- [Assigned task]: Word for word, set down the entries below.
________________________________________
Genes (271): ABCB9, ABHD17B, ACOT7, ADGRE1, ADGRF4, ADGRG2, AGPAT2, AKAP9, AKR1E2, ALDOC, ALG14, AMY2B, ANKEF1, ANKRD17, ANXA1, AOX1, ARHGEF19, ARID1B, ATG12, ATP11A, ATXN7, BAD, BAG1, BCL2L2-PABPN1, BDNF, BMPER, BORCS8-MEF2B, BRSK1, C1orf116, C21orf91, C2orf72, C5AR1, CCDC125, CCDC74B, CCL5, CCNJL, CCT4, CDC14A, CDC14B, CDCA3, CDCA7, CDKN2C, CERS2, CHCHD10, CLDN2, CLIP2, CMTR2, COX7B, COXFA4L3, CPSF6, CRYM, CTBS, CYP4F11, DAB2IP, DCAF17, DDX10, DDX49, DERA, DHRS7B, DHX35, DIAPH2, DLG3, DLX4, DNAAF3, DNAJB5, DPP3, DSTN, DYM, EBP, ECHDC3, ECM1, EFCAB11, ELL3, ELOA, EP400, EXOSC10, FANCM, FARSA, FBXO16, FBXO25, FLAD1, FNIP1, FOSB, FRMD8, FSD1L, GABARAPL1, GCDH, GCSH, GLIPR2, GMEB2, GNB1L, GON4L, GPX4, GRAMD2B, GRHL1, GTF2H4, HES6, HIPK3, HIVEP2, HNF1A, HSP90B1, HTATSF1, HYKK, IFI44L, IL6, INCENP, INTS7, IPO4, ITGB7, ITPR1, JADE3, JMJD7, KANK2, KCMF1, KGD4, KIF1A, KIZ, KLC3, KMT5B, KRT18, KRTCAP3, LAMTOR5, LCA5, LDHD, LMNB2, LPAR2, LRBA, LRRFIP1, LTAP1, MAD1L1, MAP1LC3A, MAP2K7, MARVELD3, MAST4, MCM3AP, MED22, MED6, MEIOB, METTL6, MGAT4A, MIGA2, MMP7, MRPS24, MTFR2, MX1, MYH14, N4BP2, NAA20, NAE1, NCALD, NDUFA5, NDUFS1, NELFA, NFXL1, NIPA1, NKIRAS1, NMRK1, NMT2, NOSIP, NPHP1, NPHP3, NSD1, NTS, NUDT2, OCLN, OXNAD1, PADI1, PAPLN, PARD6A, PARP11, PCGF2, PCNX4, PDE4A, PDE8B, PEDS1, PEX7, PGAP3, PGBD3, PHF11, PIGB, PLA2G4C, PLA2R1, PLEKHB1, PLEKHG5, PNPLA6, PPP3CA, PRKAB2, PRKAG1, PROSER1, PSORS1C1, PUS7, RABL2B, RAD17, RAP1A, RASGRP3, REV3L, RGMB, RIN2, RMI2, RNF103-CHMP3, RREB1, RTEL1, SAXO6, SCMH1, SCML1, SDAD1, SEMA4G, SERAC1, SERPINA5, SH3BGR, SHANK2, SHF, SIAE, SLC10A7, SLC12A8, SLC30A4, SLC39A10, SLFN13, SMAD4, SMARCA2, SMARCB1, SMPDL3B, SNRPA, SOD2, SPATS2, SPNS2, SRCIN1, SRGAP3, SRGN, SSX2IP, STAMBPL1, STAT4, STK26, STK33, STPG1, STRBP, SUB1, SYNGAP1, TET2, TFCP2, THG1L, TICAM2, TICRR, TIMM29, TLE4, TMEM192, TMEM254, TMEM69, TNIP1, TRANK1, TRAPPC11, TRIM5, TRMT6, TRPM4, TYK2, UFM1, UNG, UPK3B, USH1C, USP11, USP20, USP53, VSTM2L, XPNPEP1, XPO7, ZGRF1, ZNF142, ZNF599, ZNF605, ZSCAN12, ZSCAN31
Column: 42003_2021_2095_MOESM20_ESM.xlsx-Figure_2c-Gene_Name
Caption: A549 cells (MOI 2). Source data for Fig. 2 is provided in Supplementary Data **18**  Supplementary Data 18

Genes (12): CELF2, EIF4B, ELAVL1, FMR1, HNRNPA1, KHDRBS1, LIN28A, PABPC1, PPIE, RBM24, TIAL1, ZRANB2
Column: 42003_2021_2095_MOESM1_ESM.pdf-2-Unnamed_4; 42003_2021_2095_MOESM1_ESM.pdf-3-Unnamed_4
Caption: other viruses (Fig. 2b and Supplementary Data 5a, b), including neutrophil and granulocyte activation, interleukin-**1**  Supplementary Information
Paper: PMC13664184
Gene lists read by software from the paper's tables and supplementary files (Rummagene). Names were converted to human gene symbols, whatever the organism studied; row order is not kept.

Column: v1.xml-Table_1-Genes
Genes (10): CCL20, FOS, GAPDH, IL1B, IL6, MAPK11, MAPK13, MMP3, NFKBIA, TNFAIP3
Gene lists read by software from the paper's tables and supplementary files (Rummagene). Names were converted to human gene symbols, whatever the organism studied; row order is not kept.

Genes (16): GPC4, MID1IP1, CHST7, UBQLN2, RPS4Y1, SH3BGRL, SYN1, NDUFA1, NDUFB11, PIM2, ARHGEF6, RAB9A, CXCR3, MSN, SEPTIN6, TSR2
Column: 12863_2017_Article_561.nxml--Gene
Caption: clustered together, the other genes remain isolated. Top ranked genes are shown in Table **3**  Top ranked genes with their degrees for chromosome dataOTUD5NSDHLAPEX2MAGT1RNF113ACOX7BPNPLA4SLC10A3GPKOWEBPHCCSP2RY10MAGEH1BCAP31SYAP1

Genes (17): ZBTB33, PBDC1, GLUD2, STS, SASH3, MMGT1, ERCC6L, PGRMC1, HPRT1, SLC9A6, PLP2, LAGE3, RAB33A, BEX3, HSD17B10, ELK1, BEX4
Column: 12863_2017_Article_561.nxml--Gene_1

Genes (15): OTUD5, MAGEH1, COX7B, NSDHL, EBP, MAGT1, P2RY10, HCCS, APEX2, PNPLA4, BCAP31, GPKOW, RNF113A, SLC10A3, SYAP1
Column: 12863_2017_Article_561.nxml--Gene_2

Paper: PMC5674822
________________________________________
- [Answer to this exercise]:
Genes (271): ABCB9, ABHD17B, ACOT7, ADGRE1, ADGRF4, ADGRG2, AGPAT2, AKAP9, AKR1E2, ALDOC, ALG14, AMY2B, ANKEF1, ANKRD17, ANXA1, AOX1, ARHGEF19, ARID1B, ATG12, ATP11A, ATXN7, BAD, BAG1, BCL2L2-PABPN1, BDNF, BMPER, BORCS8-MEF2B, BRSK1, C1orf116, C21orf91, C2orf72, C5AR1, CCDC125, CCDC74B, CCL5, CCNJL, CCT4, CDC14A, CDC14B, CDCA3, CDCA7, CDKN2C, CERS2, CHCHD10, CLDN2, CLIP2, CMTR2, COX7B, COXFA4L3, CPSF6, CRYM, CTBS, CYP4F11, DAB2IP, DCAF17, DDX10, DDX49, DERA, DHRS7B, DHX35, DIAPH2, DLG3, DLX4, DNAAF3, DNAJB5, DPP3, DSTN, DYM, EBP, ECHDC3, ECM1, EFCAB11, ELL3, ELOA, EP400, EXOSC10, FANCM, FARSA, FBXO16, FBXO25, FLAD1, FNIP1, FOSB, FRMD8, FSD1L, GABARAPL1, GCDH, GCSH, GLIPR2, GMEB2, GNB1L, GON4L, GPX4, GRAMD2B, GRHL1, GTF2H4, HES6, HIPK3, HIVEP2, HNF1A, HSP90B1, HTATSF1, HYKK, IFI44L, IL6, INCENP, INTS7, IPO4, ITGB7, ITPR1, JADE3, JMJD7, KANK2, KCMF1, KGD4, KIF1A, KIZ, KLC3, KMT5B, KRT18, KRTCAP3, LAMTOR5, LCA5, LDHD, LMNB2, LPAR2, LRBA, LRRFIP1, LTAP1, MAD1L1, MAP1LC3A, MAP2K7, MARVELD3, MAST4, MCM3AP, MED22, MED6, MEIOB, METTL6, MGAT4A, MIGA2, MMP7, MRPS24, MTFR2, MX1, MYH14, N4BP2, NAA20, NAE1, NCALD, NDUFA5, NDUFS1, NELFA, NFXL1, NIPA1, NKIRAS1, NMRK1, NMT2, NOSIP, NPHP1, NPHP3, NSD1, NTS, NUDT2, OCLN, OXNAD1, PADI1, PAPLN, PARD6A, PARP11, PCGF2, PCNX4, PDE4A, PDE8B, PEDS1, PEX7, PGAP3, PGBD3, PHF11, PIGB, PLA2G4C, PLA2R1, PLEKHB1, PLEKHG5, PNPLA6, PPP3CA, PRKAB2, PRKAG1, PROSER1, PSORS1C1, PUS7, RABL2B, RAD17, RAP1A, RASGRP3, REV3L, RGMB, RIN2, RMI2, RNF103-CHMP3, RREB1, RTEL1, SAXO6, SCMH1, SCML1, SDAD1, SEMA4G, SERAC1, SERPINA5, SH3BGR, SHANK2, SHF, SIAE, SLC10A7, SLC12A8, SLC30A4, SLC39A10, SLFN13, SMAD4, SMARCA2, SMARCB1, SMPDL3B, SNRPA, SOD2, SPATS2, SPNS2, SRCIN1, SRGAP3, SRGN, SSX2IP, STAMBPL1, STAT4, STK26, STK33, STPG1, STRBP, SUB1, SYNGAP1, TET2, TFCP2, THG1L, TICAM2, TICRR, TIMM29, TLE4, TMEM192, TMEM254, TMEM69, TNIP1, TRANK1, TRAPPC11, TRIM5, TRMT6, TRPM4, TYK2, UFM1, UNG, UPK3B, USH1C, USP11, USP20, USP53, VSTM2L, XPNPEP1, XPO7, ZGRF1, ZNF142, ZNF599, ZNF605, ZSCAN12, ZSCAN31
Column: 42003_2021_2095_MOESM20_ESM.xlsx-Figure_2c-Gene_Name
Caption: A549 cells (MOI 2). Source data for Fig. 2 is provided in Supplementary Data **18**  Supplementary Data 18

Genes (12): CELF2, EIF4B, ELAVL1, FMR1, HNRNPA1, KHDRBS1, LIN28A, PABPC1, PPIE, RBM24, TIAL1, ZRANB2
Column: 42003_2021_2095_MOESM1_ESM.pdf-2-Unnamed_4; 42003_2021_2095_MOESM1_ESM.pdf-3-Unnamed_4
Caption: other viruses (Fig. 2b and Supplementary Data 5a, b), including neutrophil and granulocyte activation, interleukin-**1**  Supplementary Information
Paper: PMC13664184
Gene lists read by software from the paper's tables and supplementary files (Rummagene). Names were converted to human gene symbols, whatever the organism studied; row order is not kept.

Column: v1.xml-Table_1-Genes
Genes (10): CCL20, FOS, GAPDH, IL1B, IL6, MAPK11, MAPK13, MMP3, NFKBIA, TNFAIP3
Gene lists read by software from the paper's tables and supplementary files (Rummagene). Names were converted to human gene symbols, whatever the organism studied; row order is not kept.

Genes (16): GPC4, MID1IP1, CHST7, UBQLN2, RPS4Y1, SH3BGRL, SYN1, NDUFA1, NDUFB11, PIM2, ARHGEF6, RAB9A, CXCR3, MSN, SEPTIN6, TSR2
Column: 12863_2017_Article_561.nxml--Gene
Caption: clustered together, the other genes remain isolated. Top ranked genes are shown in Table **3**  Top ranked genes with their degrees for chromosome dataOTUD5NSDHLAPEX2MAGT1RNF113ACOX7BPNPLA4SLC10A3GPKOWEBPHCCSP2RY10MAGEH1BCAP31SYAP1

Genes (17): ZBTB33, PBDC1, GLUD2, STS, SASH3, MMGT1, ERCC6L, PGRMC1, HPRT1, SLC9A6, PLP2, LAGE3, RAB33A, BEX3, HSD17B10, ELK1, BEX4
Column: 12863_2017_Article_561.nxml--Gene_1

Genes (15): OTUD5, MAGEH1, COX7B, NSDHL, EBP, MAGT1, P2RY10, HCCS, APEX2, PNPLA4, BCAP31, GPKOW, RNF113A, SLC10A3, SYAP1
Column: 12863_2017_Article_561.nxml--Gene_2

Paper: PMC5674822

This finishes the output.